[Extracted data entries]

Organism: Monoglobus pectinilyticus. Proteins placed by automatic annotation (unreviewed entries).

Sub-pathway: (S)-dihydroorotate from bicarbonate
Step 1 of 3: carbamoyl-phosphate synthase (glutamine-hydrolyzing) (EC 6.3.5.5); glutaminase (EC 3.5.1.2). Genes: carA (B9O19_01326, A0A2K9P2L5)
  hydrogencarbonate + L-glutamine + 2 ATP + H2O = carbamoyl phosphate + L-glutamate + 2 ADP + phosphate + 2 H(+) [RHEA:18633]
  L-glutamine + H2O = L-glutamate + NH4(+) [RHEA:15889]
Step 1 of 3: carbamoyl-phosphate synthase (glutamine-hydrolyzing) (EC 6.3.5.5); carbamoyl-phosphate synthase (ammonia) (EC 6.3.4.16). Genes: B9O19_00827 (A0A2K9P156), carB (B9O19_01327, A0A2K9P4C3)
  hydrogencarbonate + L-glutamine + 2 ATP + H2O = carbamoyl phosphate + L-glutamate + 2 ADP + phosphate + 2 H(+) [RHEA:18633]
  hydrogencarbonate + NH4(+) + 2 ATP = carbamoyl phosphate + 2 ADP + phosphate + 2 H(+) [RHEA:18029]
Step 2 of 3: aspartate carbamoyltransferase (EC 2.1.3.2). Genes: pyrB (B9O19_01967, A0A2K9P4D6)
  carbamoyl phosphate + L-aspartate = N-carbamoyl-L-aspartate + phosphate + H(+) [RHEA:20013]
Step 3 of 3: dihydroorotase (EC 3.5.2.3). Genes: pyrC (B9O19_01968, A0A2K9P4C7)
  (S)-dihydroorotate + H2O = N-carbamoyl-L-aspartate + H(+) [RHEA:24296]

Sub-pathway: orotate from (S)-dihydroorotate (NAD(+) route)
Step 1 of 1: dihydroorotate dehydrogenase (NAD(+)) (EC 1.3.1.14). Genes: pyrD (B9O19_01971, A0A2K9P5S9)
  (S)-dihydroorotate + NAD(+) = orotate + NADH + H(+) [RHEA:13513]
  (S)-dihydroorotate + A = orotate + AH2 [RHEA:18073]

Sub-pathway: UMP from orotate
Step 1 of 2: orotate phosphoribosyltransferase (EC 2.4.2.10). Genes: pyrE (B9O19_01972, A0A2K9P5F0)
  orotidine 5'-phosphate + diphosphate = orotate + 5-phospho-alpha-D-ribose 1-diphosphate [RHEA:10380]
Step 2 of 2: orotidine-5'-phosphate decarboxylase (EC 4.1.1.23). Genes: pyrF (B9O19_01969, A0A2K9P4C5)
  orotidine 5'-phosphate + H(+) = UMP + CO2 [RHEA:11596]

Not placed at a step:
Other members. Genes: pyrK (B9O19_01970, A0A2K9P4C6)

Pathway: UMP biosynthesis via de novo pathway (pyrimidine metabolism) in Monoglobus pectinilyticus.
* * *
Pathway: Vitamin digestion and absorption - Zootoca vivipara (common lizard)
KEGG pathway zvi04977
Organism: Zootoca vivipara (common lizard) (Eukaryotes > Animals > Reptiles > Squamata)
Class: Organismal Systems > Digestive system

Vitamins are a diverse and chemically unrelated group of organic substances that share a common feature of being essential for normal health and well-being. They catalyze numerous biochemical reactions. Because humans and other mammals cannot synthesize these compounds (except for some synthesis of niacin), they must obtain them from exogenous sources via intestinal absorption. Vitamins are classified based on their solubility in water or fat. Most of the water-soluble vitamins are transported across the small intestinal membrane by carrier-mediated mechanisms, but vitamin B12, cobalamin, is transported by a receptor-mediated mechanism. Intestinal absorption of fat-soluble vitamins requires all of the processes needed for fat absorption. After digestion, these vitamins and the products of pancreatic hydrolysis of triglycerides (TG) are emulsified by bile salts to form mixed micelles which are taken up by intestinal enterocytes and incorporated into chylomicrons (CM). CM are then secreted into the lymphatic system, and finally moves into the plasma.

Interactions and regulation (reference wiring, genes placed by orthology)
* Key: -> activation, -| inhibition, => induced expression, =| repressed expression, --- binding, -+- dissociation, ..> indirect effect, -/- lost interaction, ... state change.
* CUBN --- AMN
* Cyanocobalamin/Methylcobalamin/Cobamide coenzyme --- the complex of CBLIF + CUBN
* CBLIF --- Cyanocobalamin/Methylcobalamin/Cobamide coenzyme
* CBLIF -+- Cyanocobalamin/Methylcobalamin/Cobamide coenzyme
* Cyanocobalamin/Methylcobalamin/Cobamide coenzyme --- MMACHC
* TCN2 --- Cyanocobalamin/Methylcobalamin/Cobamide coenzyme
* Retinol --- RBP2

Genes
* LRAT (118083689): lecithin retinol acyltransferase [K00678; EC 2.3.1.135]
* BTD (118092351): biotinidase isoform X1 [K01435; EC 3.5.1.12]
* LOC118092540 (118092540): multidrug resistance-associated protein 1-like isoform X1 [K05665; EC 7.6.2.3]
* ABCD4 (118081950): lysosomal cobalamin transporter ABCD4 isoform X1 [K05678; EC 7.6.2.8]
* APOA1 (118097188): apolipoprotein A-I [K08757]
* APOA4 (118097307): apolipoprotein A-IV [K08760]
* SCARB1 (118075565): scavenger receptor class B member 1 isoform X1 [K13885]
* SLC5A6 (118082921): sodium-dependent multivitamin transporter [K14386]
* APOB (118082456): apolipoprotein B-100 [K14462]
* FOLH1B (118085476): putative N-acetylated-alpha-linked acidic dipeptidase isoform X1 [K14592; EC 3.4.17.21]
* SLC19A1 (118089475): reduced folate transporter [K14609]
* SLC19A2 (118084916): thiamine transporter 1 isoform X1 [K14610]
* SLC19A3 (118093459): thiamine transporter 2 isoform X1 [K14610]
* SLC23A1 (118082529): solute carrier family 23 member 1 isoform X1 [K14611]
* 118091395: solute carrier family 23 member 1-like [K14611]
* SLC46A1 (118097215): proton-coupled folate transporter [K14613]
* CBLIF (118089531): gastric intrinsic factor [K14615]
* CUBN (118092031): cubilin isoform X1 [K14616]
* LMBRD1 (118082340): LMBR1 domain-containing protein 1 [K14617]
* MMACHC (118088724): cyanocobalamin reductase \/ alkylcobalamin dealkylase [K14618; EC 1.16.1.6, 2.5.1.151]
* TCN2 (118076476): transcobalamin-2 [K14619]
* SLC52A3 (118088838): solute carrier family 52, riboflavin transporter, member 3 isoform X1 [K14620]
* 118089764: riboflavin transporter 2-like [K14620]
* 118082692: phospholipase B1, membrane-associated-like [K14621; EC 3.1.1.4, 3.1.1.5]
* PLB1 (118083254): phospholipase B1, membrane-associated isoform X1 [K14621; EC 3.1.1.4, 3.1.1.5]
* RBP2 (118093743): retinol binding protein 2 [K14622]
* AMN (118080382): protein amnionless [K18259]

> Brief
Could you reproduce exactly the lines of the entries above, from the one with "isoform X1 [K14616]" through the one with "membrane-associated-like [K14621; EC 3.1.1.4, 3.1.1.5]", and nothing else?

> Answer box
* CUBN (118092031): cubilin isoform X1 [K14616]
* LMBRD1 (118082340): LMBR1 domain-containing protein 1 [K14617]
* MMACHC (118088724): cyanocobalamin reductase \/ alkylcobalamin dealkylase [K14618; EC 1.16.1.6, 2.5.1.151]
* TCN2 (118076476): transcobalamin-2 [K14619]
* SLC52A3 (118088838): solute carrier family 52, riboflavin transporter, member 3 isoform X1 [K14620]
* 118089764: riboflavin transporter 2-like [K14620]
* 118082692: phospholipase B1, membrane-associated-like [K14621; EC 3.1.1.4, 3.1.1.5]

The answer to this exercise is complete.